Executive Order 13789, issued in April, directed Treasury to review significant regulations that were issued in 2016 and 2017 to determine if the regulations cost too much, are too complex, or exceed the IRS's statutory authority.
Treasury determined that 53 of the regulations issued during the review period were "minor or technical in nature" and not significant. It treated the remaining 52 regulations as potentially significant and reviewed them under the terms of the executive order. Treasury determined that eight regulations qualified as significant and met the criteria of the executive order.

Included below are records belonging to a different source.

Column: 41392_2026_2794_MOESM14_ESM.xlsx-ST13_1-AST_T2_C1
Genes (94): ABTB3, ACTN1, ADAM12, AEBP1, ALPK1, ARHGAP39, ARID5B, ATP11A, C1RL, C3, CABIN1, CADPS, CALN1, CAMK1D, CAST, CCDC85A, CD99, CEBPD, CHSY1, CLDN11, CNTNAP1, COL11A1, CORO2B, CP, CPAMD8, CSMD2, DAB2IP, DNAH5, ELF2, EMP1, FAM20C, FN1, FOS, GADD45B, GALNT2, GAPDH, GFRA2, GNA14, HILPDA, HSPA1A, HSPA1B, IL1RAP, INPP5F, JUN, KAZN, KCTD3, KDM4C, LIMK2, LOXL2, LTBP1, MASP1, MED27, MT1M, MT1X, MT2A, MYO1E, NAMPT, NDRG1, NOD1, NRXN3, PAM, PFKP, PIRT, PKNOX2, PLOD2, PLPP4, PTPN9, RALGDS, RASD1, RASGEF1B, RFTN1, RHOB, RPL34, RPL37, SCN1A, SEPTIN9, SERPING1, SHISA9, SLC16A7, SLC4A8, SNED1, SPATA13, ST6GAL1, SVIL, TMEM165, TSC22D2, TTN, UBASH3B, VCAN, WSB1, WTAP, WWTR1, YTHDF1, ZFP36

Column: 41392_2026_2794_MOESM14_ESM.xlsx-ST13_1-AST_T2_C3
Genes (58): ALDH1L1, ANGPTL4, ANO6, ANOS1, AOPEP, AQP1, ARHGEF3, ASAP3, B4GALT5, CDC14B, CHI3L1, CLIC4, CNN3, CNTNAP3B, CPNE8, CRISPLD1, DNER, DPYSL3, ELL2, ELMOD1, F3, FGF2, FRMPD3, GLI2, GLUL, GYG2, IFI16, ITPKC, MAN1C1, MAOB, MAP3K14, MATN2, MFHAS1, MRTFB, MYH9, NAV1, OSMR, PLSCR1, PPFIA1, PREX1, RETREG1, RGS20, SCARA3, SERPINA3, SIPA1L2, SLC39A14, SMAD3, SOD2, ST8SIA1, STAT3, STUM, SULF1, SUSD6, TANC1, YBX3, ZBTB7C, ZFP36L2, ZNF608

Column: 41392_2026_2794_MOESM14_ESM.xlsx-ST13_1-MIC_T1_C2
Genes (216): ACER3, ACSL4, ACTB, ACTR2, ADAM9, ADGRE2, AGFG1, AGO3, AKAP10, ALPK1, ANK2, APOE, ARHGAP18, ARIH1, ARMH3, ASAP1, ATP11A, ATP13A3, ATP2A2, B2M, BABAM2, BAZ1A, BCAT1, BCL6, BIN1, C1QB, C1QC, CAPZA1, CD163, CD163L1, CD74, CDYL, CEBPD, CELF1, CHCHD3, CHD1, CHSY1, CLEC7A, CLTC, COPA, CPEB4, CSNK1A1, CTSC, CUL1, CYBB, DCAF6, DDX10, DDX21, DNAJC13, DNAJC3, DSE, DTNB, DTNBP1, EEF1A1, EEIG2, EML4, EPB41L3, EPSTI1, ERC2, ERP44, EXOC6, FAM120A, FAM168A, FBXL5, FBXW7, FCGR1A, FCGR2A, FCGR3A, FGD2, FKBP15, FTL, GAB3, GAREM1, GAS6, GNA13, GPCPD1, GPD2, GRAMD1A, HAMP, HCK, HERPUD1, HIF1A, HIPK3, HLA-DRA, HMBOX1, HNRNPA3, HRH2, HSP90B1, IARS1, IFI44L, IGF2R, IKZF2, IL17RA, IL1RAP, IL4R, INTS6, INVS, ITGAV, JAK3, KDM4C, KLHL2, KLHL5, LAP3, LAPTM5, LARP4B, LCP2, LIMK2, MAPKAP1, ME2, MKNK1, MLLT10, MS4A6A, MTDH, NAMPT, NEK6, NIBAN1, P4HA1, PABPC1, PACSIN2, PBRM1, PCCA, PCNX1, PFKFB3, PJA2, PLSCR1, POU2F2, PPARD, PPP1R12A, PRKD3, PSAP, PTK2, PTPN2, PUM1, PUM3, PYGL, RAB1A, RAB7A, RANBP9, RAPGEF2, RASA2, RBMS1, RBPJ, REL, RGS1, RIC1, RNF111, RNF144B, RNF145, RNF149, RNGTT, RPL13, RPL28, RPL41, RPLP1, RPS19, RPS28, RPS8, RREB1, RUBCNL, SAMSN1, SCFD2, SCIN, SEC24D, SEC31A, SEL1L, SERPINB6, SERPINB9, SETBP1, SETD5, SH3TC1, SIPA1L1, SIPA1L2, SKI, SLC11A1, SLC11A2, SLC25A37, SLC2A5, SPATA13, SPATA6, SRGN, STAB1, STAT3, STK4, SUPT3H, TAF15, TBC1D14, TBC1D8, TM9SF2, TMCC1, TMEM163, TMSB4X, TPT1, TRPM2, TSPAN14, TTC7A, TYMP, UBE2D3, UBE2K, UBE2W, UBR5, UGCG, UGGT2, USO1, USP32, VMP1, VSIG4, WDR7, WSB1, XRN2, ZDHHC14, ZFAND6, ZFP36L1, ZMAT3, ZMYM4, ZNF407, ZNF804A

Column: 41392_2026_2794_MOESM14_ESM.xlsx-ST13_1-MIC_T2_C3
Genes (82): ADAM9, ADGRE2, ADGRG1, ANK2, ARHGAP31, ATP11C, BCL6, BIN1, CALR, CANX, CEMIP2, CHSY1, DDX10, DDX21, DNAJC3, DNAJC5, EIF4A1, ENO1, EPSTI1, ERC2, FAM110B, FCGR1A, FCGR3A, FPR1, GAREM1, GAS6, GCA, GK, GLUL, GRAMD1A, HAMP, HCK, HDAC4, HIVEP2, HRH2, HSP90B1, HSPA1A, HSPA5, IARS1, IKZF2, IL17RA, IL1RAP, IL4R, ITGAV, JAK3, KCNK13, KLHL2, LAP3, LIMK2, MKNK1, NAMPT, NEK6, NIBAN1, PDIA3, PDIA6, PFKFB3, PIM1, PLAC8, POU2F2, PRKD3, PTPN1, PUM3, RANBP9, RUBCNL, SEC24D, SEC63, SETBP1, SKI, SLC2A3, SLC2A5, SLC7A1, SLC7A5, SPATA13, SRGN, STAT3, TBC1D8, TMEM163, TNRC18, TYMP, UGCG, UGGT2, ZFP36

Column: 41392_2026_2794_MOESM14_ESM.xlsx-ST13_1-iLBD_Co_local
Genes (9): CNTN1, COL1A2, LAMA5, LAMC1, MDK, NOTCH2, SDC4, SV2A, SV2C

Column: 41392_2026_2794_MOESM14_ESM.xlsx-ST13_1-NC11_PD
Genes (5): GAPDH, H3-3B, NRGN, STMN1, TERF2IP

Column: 41392_2026_2794_MOESM14_ESM.xlsx-ST13_1-NC_SCENIC
Genes (9): BHLHE40, BHLHE41, ELK1, EN1, ETV3, GMEB2, NFE2L1, NR4A2, POU3F2

Column: 41392_2026_2794_MOESM14_ESM.xlsx-ST13_1-AST_T1_regulon
Genes (41): AEBP1, ARID5B, ARNT2, ASAP3, CEBPD, EAF2, ENO1, ESRRG, FOS, FOXN3, GPAM, HMBOX1, ID4, IFI16, JARID2, JUN, KAT2B, KLF12, LUZP2, MSRA, NCOA2, NFIB, NR2F1, PBX1, PDLIM5, PIR, PKNOX2, PRKN, RAB7A, SMAD1, SOX5, STOX1, TCF4, TEAD1, TRPS1, YBX3, ZBTB20, ZBTB7C, ZHX2, ZHX3, ZMYND8

Column: 41392_2026_2794_MOESM14_ESM.xlsx-ST13_1-AST_T2_regulon
Genes (25): ARNT2, ASAP3, ESRRG, ETV6, FOS, GLI2, GLIS3, GPAM, HIF3A, HMBOX1, KLF12, LUZP2, NFIB, NR3C2, PBX1, PPARGC1A, RFX2, SMAD3, SOX5, STOX1, TRPS1, ZBTB7C, ZFHX4, ZHX3, ZMYND8

Column: 41392_2026_2794_MOESM14_ESM.xlsx-ST13_1-MIC_T1_regulon
Genes (35): ATF6, BACH1, BHLHE41, BNC2, CEBPD, CHD1, CREBL2, EP300, FLI1, FOXP2, HNRNPD, IKZF1, MAF, MDM2, MEF2A, MXD4, NFATC3, NRIP1, PBX3, POU2F2, PPARD, PUM3, RB1, RBMS1, REL, RREB1, RUNX1, SF3B1, SMAP2, SP100, SP3, XRN2, ZBTB16, ZFHX3, ZNF846

Column: 41392_2026_2794_MOESM14_ESM.xlsx-ST13_1-MIC_T2_regulon
Genes (19): BCL6, CANX, CEBPD, HP1BP3, IKZF2, KCNIP1, KLF7, POU2F2, PUM3, RERE, RPL35, RPL6, RPS3, SND1, STAT3, TNRC18, ZBTB16, ZBTB20, ZNF846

Those eight regulations are:
- Proposed regulations under Sec. 103 on the definition of a political subdivision (REG-129067-15);
- Temporary regulations under Sec. 337(d) on certain transfers of property to regulated investment companies (RICs) and real estate investment trusts (REITs) (T.D. 9770);
- Final regulations under Sec. 7602 on the participation of a person described in Sec. 6103(n) in a summons interview (T.D. 9778);
- Proposed regulations under Sec. 2704 on restrictions on liquidation of an interest for estate, gift, and generation-skipping transfer taxes (REG-163113-02);
- Temporary regulations under Sec. 752 on liabilities recognized as recourse partnership liabilities (T.D. 9788);
- Final and temporary regulations under Sec. 385 on the treatment of certain interests in corporations as stock or indebtedness (T.D. 9790);
- Final regulations under Sec. 987 on income and currency gain or loss with respect to a Sec. 987 qualified business unit (T.D. 9794); and
- Final regulations under Sec. 367 on the treatment of certain transfers of property to foreign corporations (T.D. 9803).
Under Executive Order 13789, Treasury was directed to submit a final report to President Donald Trump by Sept. 18, 2017, recommending specific actions to mitigate the burdens imposed by the identified regulations. Visit thetaxadviser.com for updates on this report, which was scheduled to be submitted after this issue of The Tax Adviser went to press.
On Aug. 2, the AICPA's Tax Executive Committee, chaired by Annette Nellen, issued a letter to the IRS recommending that four of the above regulations be withdrawn: REG-163113-02 (Sec. 2704 regulations described in No. 4, above); T.D. 9790 (Sec. 385 regulations described in No. 6, above); T.D. 9794 (Sec. 987 regulations on qualified business units, described in No. 7, above); and T.D. 9803 (Sec. 367 regulations described in No. 8, above).
The AICPA noted that it had not taken a position on the remaining regulations and its silence did not indicate whether it supported their modification or repeal (AICPA letter available at www.aicpa.org.